Directions for this task: Starting with the first line and ending with the line that holds "The model file", repeat the material exactly.
#### Extracted information
One subsystem of Path2Models BMID000000140832, a genome-scale metabolic model of Dinoroseobacter shibae (strain DFL 12): 4 reactions and 5 genes.
The model assigns no subsystems; reactions are grouped by the KEGG pathway of their KEGG reaction. Arrows are two-way because the pipeline did not curate directions.

- H2O + crotonoyl-CoA(4-) <-> (S)-3-hydroxybutanoyl-CoA(4-) in the intracellular. (S)-3-Hydroxybutanoyl-CoA hydro-lyase (EC 4.2.1.-, 4.2.1.116, 4.2.1.17, 4.2.1.55), encoded by Dshi_0835 or Dshi_1048 or Dshi_3370.
- 3 H(+) + NADH(2-) + anthranilate + dioxygen <-> CO(2) + NH4(+) + catechol + NAD(+) in the intracellular. Anthranilate,NADH:oxygen oxidoreductase (1,2-hydroxylating, deaminating, decarboxylating) (EC 1.14.12.1), encoded by Dshi_0114.
- 3 H(+) + anthranilate + dioxygen + NADPH <-> CO(2) + NH4(+) + catechol + NADP(+) in the intracellular. Anthranilate,NADPH:oxygen oxidoreductase (1,2-hydroxylating, deaminating, decarboxylating) (EC 1.14.12.1), encoded by Dshi_0114.
- H2O + benzonitrile <-> benzamide in the intracellular. benzamide hydro-lyase (EC 4.2.1.84), encoded by Dshi_1849.

Subsystem: Aminobenzoate degradation
One subsystem of Model Exported from COBRA Toolbox (duartetorreserick/Genome-scale_metabolic_reconstruction), a genome-scale metabolic model of an organism or community that the file does not name: 3 reactions and 15 genes.
The model file names no subsystems; reactions are grouped by the subsystem or pathway that their identifiers have in BiGG, VMH, KEGG or MetaCyc.

1. 1.2.1.2-RXN, EC 1.17.1.9
   NAD+ + formate -> NADH + CO2  (cytosol)
   Genes: G_PHVUL.004G014800 [PHVUL.004G014800] or G_PHVUL.004G014666 [PHVUL.004G014666] or G_PHVUL.004G014732 [PHVUL.004G014732] or G_PHVUL.004G014600 [PHVUL.004G014600]

2. 3-HYDROXBUTYRYL-COA-DEHYDRATASE-RXN, EC 4.2.1.55
   (3R)-3-hydroxybutanoyl-CoA <-> H2O + crotonyl-CoA  (cytosol)
   Genes: G_PHVUL.001G022000 [PHVUL.001G022000] or G_PHVUL.008G206400 [PHVUL.008G206400] or G_PHVUL.008G171900 [PHVUL.008G171900] or G_PHVUL.008G172000 [PHVUL.008G172000] or G_PHVUL.009G020900 [PHVUL.009G020900]

3. Glycolate:NADP+ oxidoreductase, EC 1.1.1.79
   H+ + NADPH + glyoxylate -> NADP+ + glycolate  (cytosol)
   Genes: G_PHVUL.010G087300 [PHVUL.010G087300] or G_PHVUL.010G087100 [PHVUL.010G087100] or G_PHVUL.010G086901 [PHVUL.010G086901] or G_PHVUL.L001781 [PHVUL.L001781] or G_PHVUL.005G002200 [PHVUL.005G002200] or G_PHVUL.005G158300 [PHVUL.005G158300]

Genes: G_PHVUL.004G014800, G_PHVUL.004G014666, G_PHVUL.004G014732, G_PHVUL.004G014600, G_PHVUL.001G022000, G_PHVUL.008G206400, G_PHVUL.008G171900, G_PHVUL.008G172000, G_PHVUL.009G020900, G_PHVUL.010G087300, G_PHVUL.010G087100, G_PHVUL.010G086901, G_PHVUL.L001781, G_PHVUL.005G002200, G_PHVUL.005G158300

Subsystem: Glyoxylate and dicarboxylate metabolism
## Citrate cycle (TCA cycle, Krebs cycle) (module M00009, complete in this genome)
(1) Acetyl-CoA + Oxaloacetate <=> Citrate. Citrate + CoA <=> Acetyl-CoA + H2O + Oxaloacetate (R00351, EC 2.3.3.1, 2.3.3.5). Catalysed by citrate synthase: citZ (BV455_02595).
(2) Citrate <=> Isocitrate. Citrate <=> cis-Aconitate + H2O (R01325, EC 4.2.1.3). Catalysed by aconitate hydratase: citB (BV455_00498). Then: Isocitrate <=> cis-Aconitate + H2O (R01900, EC 4.2.1.3). Catalysed by aconitate hydratase: citB. Alternatively: Citrate <=> Isocitrate (R01324, EC 4.2.1.3). Catalysed by aconitate hydratase: citB.
(3) Isocitrate <=> 2-Oxoglutarate. Isocitrate + NADP+ <=> Oxalosuccinate + NADPH + H+ (R01899, EC 1.1.1.42). Catalysed by isocitrate dehydrogenase: icd_1 (BV455_01299), icd_2 (BV455_02596). Then: Oxalosuccinate <=> 2-Oxoglutarate + CO2 (R00268, EC 1.1.1.42). Catalysed by isocitrate dehydrogenase: icd_1, icd_2. Alternatively: Isocitrate + NADP+ <=> 2-Oxoglutarate + CO2 + NADPH + H+ (R00267, EC 1.1.1.42). Catalysed by isocitrate dehydrogenase: icd_1, icd_2.
(4) 2-Oxoglutarate + Enzyme N6-(lipoyl)lysine => [Dihydrolipoyllysine-residue succinyltransferase] S-succinyldihydrolipoyllysine. 2-Oxoglutarate + Thiamin diphosphate <=> 3-Carboxy-1-hydroxypropyl-ThPP + CO2 (R00621, EC 1.2.4.2). Catalysed by 2-oxoglutarate dehydrogenase E1 component: odhA (BV455_00851). Then: 3-Carboxy-1-hydroxypropyl-ThPP + Enzyme N6-(lipoyl)lysine <=> [Dihydrolipoyllysine-residue succinyltransferase] S-succinyldihydrolipoyllysine + Thiamin diphosphate (R03316, EC 1.2.4.2). Catalysed by 2-oxoglutarate dehydrogenase E1 component: odhA. Alternatively: 2-Oxoglutarate + Enzyme N6-(lipoyl)lysine <=> [Dihydrolipoyllysine-residue succinyltransferase] S-succinyldihydrolipoyllysine + CO2 (R01700, EC 1.2.4.2). Catalysed by 2-oxoglutarate dehydrogenase E1 component: odhA.
(5) [Dihydrolipoyllysine-residue succinyltransferase] S-succinyldihydrolipoyllysine => Succinyl-CoA + Enzyme N6-(dihydrolipoyl)lysine. Succinyl-CoA + Enzyme N6-(dihydrolipoyl)lysine <=> CoA + [Dihydrolipoyllysine-residue succinyltransferase] S-succinyldihydrolipoyllysine (R02570, EC 2.3.1.61). Catalysed by 2-oxoglutarate dehydrogenase E2 component (dihydrolipoamide succinyltransferase): odhB (BV455_00850).
(6) Enzyme N6-(dihydrolipoyl)lysine <=> Enzyme N6-(lipoyl)lysine. Enzyme N6-(dihydrolipoyl)lysine + NAD+ <=> Enzyme N6-(lipoyl)lysine + NADH + H+ (R07618, EC 1.8.1.4). Catalysed by dihydrolipoyl dehydrogenase: pdhD_1 (BV455_00805), pdhD_2 (BV455_03045), pdhD_3 (BV455_03383).
- Alternative to steps 4-5: 2-Oxoglutarate <=> Succinyl-CoA. 2 Reduced ferredoxin + Succinyl-CoA + CO2 + 2 H+ <=> 2 Oxidized ferredoxin + 2-Oxoglutarate + CoA (R01197, EC 1.2.7.11, 1.2.7.3). Catalysed by 2-oxoglutarate/2-oxoacid ferredoxin oxidoreductase subunit alpha: korA (BV455_00573); 2-oxoglutarate/2-oxoacid ferredoxin oxidoreductase subunit beta: korB (BV455_00572).
(7) Succinyl-CoA <=> Succinate. ATP + Succinate + CoA <=> ADP + Orthophosphate + Succinyl-CoA (R00405, EC 6.2.1.5). Catalysed by succinyl-CoA synthetase alpha subunit: sucD (BV455_00664); succinyl-CoA synthetase beta subunit: sucC (BV455_00665). Alternatively: Succinyl-CoA + Acetate <=> Acetyl-CoA + Succinate (R10343, EC 2.8.3.18). Catalysed by succinyl-CoA:acetate CoA-transferase: cat1 (BV455_01305).
(8) Succinate <=> Fumarate. Quinone + Succinate <=> Hydroquinone + Fumarate (R02164, EC 1.3.5.1). Catalysed by succinate dehydrogenase flavoprotein subunit: frdA (BV455_02670); succinate dehydrogenase iron-sulfur subunit: frdB (BV455_02671); succinate dehydrogenase cytochrome b subunit: sdhC (BV455_02669).
(9) Fumarate <=> (S)-Malate. (S)-Malate <=> Fumarate + H2O (R01082, EC 4.2.1.2). Catalysed by fumarate hydratase, class I: ttdB (BV455_01312); fumarate hydratase, class II: fumC (BV455_01479).
(10) (S)-Malate <=> Oxaloacetate. (S)-Malate + NAD+ <=> Oxaloacetate + NADH + H+ (R00342, EC 1.1.1.37). Catalysed by malate dehydrogenase: mdh (BV455_02597). Alternatively: (S)-Malate + Quinone <=> Oxaloacetate + Hydroquinone (R00361, EC 1.1.5.4). Catalysed by malate dehydrogenase (quinone): mqo1 (BV455_01819).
########
Solution to this problem:
One subsystem of Path2Models BMID000000140832, a genome-scale metabolic model of Dinoroseobacter shibae (strain DFL 12): 4 reactions and 5 genes.
The model assigns no subsystems; reactions are grouped by the KEGG pathway of their KEGG reaction. Arrows are two-way because the pipeline did not curate directions.

- H2O + crotonoyl-CoA(4-) <-> (S)-3-hydroxybutanoyl-CoA(4-) in the intracellular. (S)-3-Hydroxybutanoyl-CoA hydro-lyase (EC 4.2.1.-, 4.2.1.116, 4.2.1.17, 4.2.1.55), encoded by Dshi_0835 or Dshi_1048 or Dshi_3370.
- 3 H(+) + NADH(2-) + anthranilate + dioxygen <-> CO(2) + NH4(+) + catechol + NAD(+) in the intracellular. Anthranilate,NADH:oxygen oxidoreductase (1,2-hydroxylating, deaminating, decarboxylating) (EC 1.14.12.1), encoded by Dshi_0114.
- 3 H(+) + anthranilate + dioxygen + NADPH <-> CO(2) + NH4(+) + catechol + NADP(+) in the intracellular. Anthranilate,NADPH:oxygen oxidoreductase (1,2-hydroxylating, deaminating, decarboxylating) (EC 1.14.12.1), encoded by Dshi_0114.
- H2O + benzonitrile <-> benzamide in the intracellular. benzamide hydro-lyase (EC 4.2.1.84), encoded by Dshi_1849.

Subsystem: Aminobenzoate degradation
One subsystem of Model Exported from COBRA Toolbox (duartetorreserick/Genome-scale_metabolic_reconstruction), a genome-scale metabolic model of an organism or community that the file does not name: 3 reactions and 15 genes.
The model file names no subsystems; reactions are grouped by the subsystem or pathway that their identifiers have in BiGG, VMH, KEGG or MetaCyc.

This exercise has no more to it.